Richard Rodriguez to the Class of 2003 at Kenyon College:
There was so much I didn’t know at 21. But maybe most of all what I didn’t know when I was 21 was how much I did know. Because when I became a writer in my 30s, I began writing about the years of my schooling. The first sentence of the first book I ever wrote was about going to a classroom, a Spanish-speaking child in Sacramento, California, and about to confront a group of Irish nuns. I have been writing about education ever since. I have been writing about the years of grammar school, high school, adolescence, young adulthood. I have been looking through those memories of school because somewhere within those memories is some part of the man I became.
…When I was in graduate school in London there was a man at a dinner party who was the great hero of my reading life. I had read one of his books when I was your age and there he was, forty years later, standing across the room. He was of that age in England when hair begins to explode out of all of his openings. Hair was coming out of his ears and out of his eyes and out of his nose. But I went up to him bravely and I said “Mr (I will not tell you his name) you cannot know how important your book was to me in college, it changed my life.” And he looked down at me and said, “not a day has passed when I have not regretted writing that book.” And I thought to myself, “You Bastard.” To do that to me–to say “that this book that was so important to you… is of no concern to me”–[is one thing]. But to do that to yourself, to turn against yourself–the middle aged man turning against the man he was when he was younger–is a betrayal of the deepest sort.

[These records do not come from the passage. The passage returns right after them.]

# CD4-positive, alpha-beta T cell differentiation

Organism: Homo sapiens
Source: Gene Ontology annotations
Aspect: biological process
Evidence codes: IEA electronic annotation; ISS sequence or structural similarity

The process in which a relatively unspecialized T cell acquires specialized features of a mature CD4-positive, alpha-beta T cell.

Genes annotated directly (1):
- RSAD2 (radical S-adenosyl methionine domain containing 2): involved in, ISS; IEA

Further genes annotated to more specific terms (61):
- ASCL2 (achaete-scute family bHLH transcription factor 2)
- ATP7A (ATPase copper transporting alpha)
- BATF (basic leucine zipper ATF-like transcription factor)
- CRACR2A (calcium release activated channel regulator 2A)
- CTSL (cathepsin L)
- ENTPD7 (ectonucleoside triphosphate diphosphohydrolase 7)
- FOXP1 (forkhead box P1)
- FOXP3 (forkhead box P3)
- GATA3 (GATA binding protein 3)
- GPR183 (G protein-coupled receptor 183)
- HMGB1 (high mobility group box 1)
- ICOS (inducible T cell costimulator)
- ICOSLG (inducible T cell costimulator ligand)
- IL10 (interleukin 10)
- IL12B (interleukin 12B)
- IL18 (interleukin 18)
- IL18R1 (interleukin 18 receptor 1)
- IL18RAP (interleukin 18 receptor accessory protein)
- IL21 (interleukin 21)
- IL6 (interleukin 6)
- IL6R (interleukin 6 receptor)
- IL6ST (interleukin 6 cytokine family signal transducer)
- IRF4 (interferon regulatory factor 4)
- JAK1 (Janus kinase 1)
- KMT2A (lysine methyltransferase 2A)
- LEF1 (lymphoid enhancer binding factor 1)
- LY9 (lymphocyte antigen 9)
- MEN1 (menin 1)
- MTOR (mechanistic target of rapamycin kinase)
- MYB (MYB proto-oncogene, transcription factor)
- NFKBIZ (NFKB inhibitor zeta)
- PDP2 (pyruvate dehydrogenase phosphatase catalytic subunit 2)
- PIK3R1 (phosphoinositide-3-kinase regulatory subunit 1)
- PSMA1 (proteasome 20S subunit alpha 1)
- PSMA2 (proteasome 20S subunit alpha 2)
- PSMA3 (proteasome 20S subunit alpha 3)
- PSMA4 (proteasome 20S subunit alpha 4)
- PSMA5 (proteasome 20S subunit alpha 5)
- PSMA6 (proteasome 20S subunit alpha 6)
- PSMA7 (proteasome 20S subunit alpha 7)
- PSMB1 (proteasome 20S subunit beta 1)
- PSMB10 (proteasome 20S subunit beta 10)
- PSMB2 (proteasome 20S subunit beta 2)
- PSMB3 (proteasome 20S subunit beta 3)
- PSMB4 (proteasome 20S subunit beta 4)
- PSMB8 (proteasome 20S subunit beta 8)
- PSMB9 (proteasome 20S subunit beta 9)
- PTGER4 (prostaglandin E receptor 4)
- RORA (RAR related orphan receptor A)
- RORC (RAR related orphan receptor C)
- SEMA4A (semaphorin 4A)
- SLAMF6 (SLAM family member 6)
- SOCS3 (suppressor of cytokine signaling 3)
- SPN (sialophorin)
- STAT3 (signal transducer and activator of transcription 3)
- STAT4 (signal transducer and activator of transcription 4)
- TBK1 (TANK binding kinase 1)
- TBX21 (T-box transcription factor 21)
- TMEM98 (transmembrane protein 98)
- TOX (thymocyte selection associated high mobility group box)
- ZFPM1 (zinc finger protein, FOG family member 1)

Identifier: GO:0043367
Synonyms: CD4-positive, alpha beta T cell differentiation; CD4-positive, alpha-beta T lymphocyte differentiation; CD4-positive, alpha-beta T-cell differentiation; CD4-positive, alpha-beta T-lymphocyte differentiation
Parent terms: is a CD4-positive, alpha-beta T cell activation; is a alpha-beta T cell differentiation
Child terms with annotated genes: CD4-positive, CD25-positive, alpha-beta regulatory T cell differentiation (2); T-helper cell differentiation (58); CD4-positive, alpha-beta T cell lineage commitment (17)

It is the temptation of every generation, of every season, of every year, of every decade in our lives to turn against ourselves. When we become middle age it is the temptation of the middle age to say how much we did not know when we were young. It is the temptation of the young not to believe that they will ever be old. Not to believe that your hands will turn into claws from arthritis and that some day you will be in wheelchairs. It is the temptation of all us not to believe that life is a whole…
I tell you that you are already father or mother to the men and women that you are going to become in ten, twenty, thirty years. You are already creating that older person. That older person lives with the consequences of what you do or don’t do. What you know or don’t know, now that you are 21.